Give the records again in full, exactly as they are.

-------- DATA SUPPLIED

Transcription factor: mab-3 (Protein male abnormal 3)
Species: Caenorhabditis elegans
Database: TFLink, small- and large-scale evidence

Targets (2):
- ref-1 (Regulator of fusion ref-1)
- vit-2 (Vitellogenin-2)
# novel genes and significant in both sift and polyphen

Organism: Homo sapiens
Source: Enrichr library Enrichr Users Contributed Lists 2020
Set type: gene lists contributed by users
Resource: https://maayanlab.cloud/Enrichr

Genes (335):
MARK4, TNFSF14, SLCO2A1, ZNF653, GCGR, OR8B12, CSPG4, PPP6R1, SH3TC2, HOGA1, SLC2A9, KCNF1, ZBTB8A, TMC1, ANO7, TRPM1, CDH8, STK32A, TAF9B, RAB40A, DEAF1, GTPBP1, HMOX2, TTBK1, TAF1,
IQGAP3, THSD4, SLC6A17, CRTAC1, LRIG2, PXN, PRDM15, CCDC73, DEPDC5, USP44, NNT, AGK, CHD5, BPI, PSD2, EPHA5, GLE1, AQP6, UFL1, PCDH9, COL6A3, PCDH12, MMRN2, DCTN1, SIGLEC10,
RRP1, ERBB2, MYO1C, PABPC1, SZT2, DYNC1H1, ASTN1, SH2B3, SEMA5B, BTBD10, MKS1, ZHX3, ZNF205, HRAS, SEMA3F, VSTM2B, TEK, PHLPP2, LETM2, INSL6, KIF1B, INPP5J, MCM4, MYO19, NHLH2,
LRRIQ4, NPAS3, RIF1, HTATSF1, HK1, PABPC3, TRAPPC5, LRRC4B, FBLN1, AMIGO2, TMEM74, FZR1, PAPLN, CBX3, SEMA6D, PSMD8, TSLIG3A, CELA2A, CELSR2, WWC2, UBASH3B, TRANK1, MYH11, AHCY, ZNF276,
GLRA2, NF1, MRPS31, TPTEP2-CSNK1E, DNAJC4, BPIFA3, NTN5, DNAL4, PSMB10, ARHGAP4, DENND4B, SND1, KRT72, DOCK2, TAF1L, GMEB2, LHFPL5, POGZ, CEP83, CADPS, NFRKB, ZNF541, SCN5A, SRRM4, ZYG11B,
ANP32B, ASPHD1, LSR, ARHGAP12, FCN1, KCNB2, SERPINA12, FAT4, OR56A3, PRAM1, CNKSR3, CARD9, CEP162, SSC5D, NEB, PRRT4, ORM2, MUC17, SLC27A5, SEC24C, RAB40B, RIT1, CWC27, STK33, STRBP,
GDF5, DNAJC2, NIPA1, PIWIL2, CAMSAP1, CNTN1, USP19, SDK2, CSAD, MDN1, ARMC5, SIGLEC16, TBX22, MAF, CLCN4, CASKIN1, SLC2A10, MMP7, ESRP1, FAM222A, ABCA12, TTC39A, MYO7B, PIF1, DCAF12L2,
BIRC6, MAP2K7, ALKBH8, RENBP, LAMA5, SOX15, ABL2, COPG1, CERS3, LSAMP, SSH2, COL7A1, FBXW7, UNC13B, MEF2D, TAS1R1, ANKK1, FTSJ3, DPP8, SH2D7, NFKBID, CHRNA5, ABCA13, CYP17A1, LRP2,
NLGN1, EARS2, KIF5B, CACHD1, MUC16, FOXA2, HNF1B, ANKRD17, RAB40AL, ESYT3, HAX1, CELA2B, SIGLEC11, CARD10, NETO1, FOXO4, ABT1, SUPT6H, CALD1, COL6A6, KIRREL2, UBXN7, EPHB2, DNAH8, PDZRN3,
HSF1, RCOR3, CPT2, UNC5A, HECW1, MTCL3, CSF1R, CLIC3, CAPN15, PYURF, LCMT2, FCN2, DZIP1L, PTCH1, CCDC87, RAP1GAP2, YTHDF1, NRXN1, CHRM5, ZNF462, TESK1, DMTF1, ACO1, ZC3H7A, DEFB123,
EMC1, FMO3, CMYA5, PRDX4, AR, WDR62, SHC1, MED12, GALNT2, CDC42BPA, ZNF629, KIF11, NINL, ZNF292, CLK3, ZIC1, DCAF12L1, POFUT1, KMT2C, VWA1, RABGEF1, ZNF324B, UXS1, HLCS, ELOVL5,
AMHR2, ABCD3, PRR19, CSNK1E, MMP14, PCLO, PGRMC1, SPTBN5, CCDC50, PSMB7, TNS1, SPRED2, POLR3C, SPINT1, KDM2B, SPATA18, KDM4B, DLST, ZNF324, STAB2, MECP2, ZNF217, DSCAM, PDE8B, KLHL12,
EFNB2, NRF1, ZBTB17, FDFT1, OR51S1, OPRK1, KANK4, FSCB, KRT75, BYSL, SLC28A1, CHST8, DNAJA3, HNF1A, GDF7, SNRNP40, TUBB4A, WBP1, TAF5, SLC17A5, OR9A2, ENTPD2, PCDHGA8, COL5A1, DMXL2,
SPATA17, MAN2A2, VSIG10L, LOXL2, LDB3, FLNA, TTN, ORM1, KCNK3, XYLT2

----------------

TASK RESULT
Transcription factor: mab-3 (Protein male abnormal 3)
Species: Caenorhabditis elegans
Database: TFLink, small- and large-scale evidence

Targets (2):
- ref-1 (Regulator of fusion ref-1)
- vit-2 (Vitellogenin-2)
# novel genes and significant in both sift and polyphen

Organism: Homo sapiens
Source: Enrichr library Enrichr Users Contributed Lists 2020
Set type: gene lists contributed by users
Resource: https://maayanlab.cloud/Enrichr

Genes (335):
MARK4, TNFSF14, SLCO2A1, ZNF653, GCGR, OR8B12, CSPG4, PPP6R1, SH3TC2, HOGA1, SLC2A9, KCNF1, ZBTB8A, TMC1, ANO7, TRPM1, CDH8, STK32A, TAF9B, RAB40A, DEAF1, GTPBP1, HMOX2, TTBK1, TAF1,
IQGAP3, THSD4, SLC6A17, CRTAC1, LRIG2, PXN, PRDM15, CCDC73, DEPDC5, USP44, NNT, AGK, CHD5, BPI, PSD2, EPHA5, GLE1, AQP6, UFL1, PCDH9, COL6A3, PCDH12, MMRN2, DCTN1, SIGLEC10,
RRP1, ERBB2, MYO1C, PABPC1, SZT2, DYNC1H1, ASTN1, SH2B3, SEMA5B, BTBD10, MKS1, ZHX3, ZNF205, HRAS, SEMA3F, VSTM2B, TEK, PHLPP2, LETM2, INSL6, KIF1B, INPP5J, MCM4, MYO19, NHLH2,
LRRIQ4, NPAS3, RIF1, HTATSF1, HK1, PABPC3, TRAPPC5, LRRC4B, FBLN1, AMIGO2, TMEM74, FZR1, PAPLN, CBX3, SEMA6D, PSMD8, TSLIG3A, CELA2A, CELSR2, WWC2, UBASH3B, TRANK1, MYH11, AHCY, ZNF276,
GLRA2, NF1, MRPS31, TPTEP2-CSNK1E, DNAJC4, BPIFA3, NTN5, DNAL4, PSMB10, ARHGAP4, DENND4B, SND1, KRT72, DOCK2, TAF1L, GMEB2, LHFPL5, POGZ, CEP83, CADPS, NFRKB, ZNF541, SCN5A, SRRM4, ZYG11B,
ANP32B, ASPHD1, LSR, ARHGAP12, FCN1, KCNB2, SERPINA12, FAT4, OR56A3, PRAM1, CNKSR3, CARD9, CEP162, SSC5D, NEB, PRRT4, ORM2, MUC17, SLC27A5, SEC24C, RAB40B, RIT1, CWC27, STK33, STRBP,
GDF5, DNAJC2, NIPA1, PIWIL2, CAMSAP1, CNTN1, USP19, SDK2, CSAD, MDN1, ARMC5, SIGLEC16, TBX22, MAF, CLCN4, CASKIN1, SLC2A10, MMP7, ESRP1, FAM222A, ABCA12, TTC39A, MYO7B, PIF1, DCAF12L2,
BIRC6, MAP2K7, ALKBH8, RENBP, LAMA5, SOX15, ABL2, COPG1, CERS3, LSAMP, SSH2, COL7A1, FBXW7, UNC13B, MEF2D, TAS1R1, ANKK1, FTSJ3, DPP8, SH2D7, NFKBID, CHRNA5, ABCA13, CYP17A1, LRP2,
NLGN1, EARS2, KIF5B, CACHD1, MUC16, FOXA2, HNF1B, ANKRD17, RAB40AL, ESYT3, HAX1, CELA2B, SIGLEC11, CARD10, NETO1, FOXO4, ABT1, SUPT6H, CALD1, COL6A6, KIRREL2, UBXN7, EPHB2, DNAH8, PDZRN3,
HSF1, RCOR3, CPT2, UNC5A, HECW1, MTCL3, CSF1R, CLIC3, CAPN15, PYURF, LCMT2, FCN2, DZIP1L, PTCH1, CCDC87, RAP1GAP2, YTHDF1, NRXN1, CHRM5, ZNF462, TESK1, DMTF1, ACO1, ZC3H7A, DEFB123,
EMC1, FMO3, CMYA5, PRDX4, AR, WDR62, SHC1, MED12, GALNT2, CDC42BPA, ZNF629, KIF11, NINL, ZNF292, CLK3, ZIC1, DCAF12L1, POFUT1, KMT2C, VWA1, RABGEF1, ZNF324B, UXS1, HLCS, ELOVL5,
AMHR2, ABCD3, PRR19, CSNK1E, MMP14, PCLO, PGRMC1, SPTBN5, CCDC50, PSMB7, TNS1, SPRED2, POLR3C, SPINT1, KDM2B, SPATA18, KDM4B, DLST, ZNF324, STAB2, MECP2, ZNF217, DSCAM, PDE8B, KLHL12,
EFNB2, NRF1, ZBTB17, FDFT1, OR51S1, OPRK1, KANK4, FSCB, KRT75, BYSL, SLC28A1, CHST8, DNAJA3, HNF1A, GDF7, SNRNP40, TUBB4A, WBP1, TAF5, SLC17A5, OR9A2, ENTPD2, PCDHGA8, COL5A1, DMXL2,
SPATA17, MAN2A2, VSIG10L, LOXL2, LDB3, FLNA, TTN, ORM1, KCNK3, XYLT2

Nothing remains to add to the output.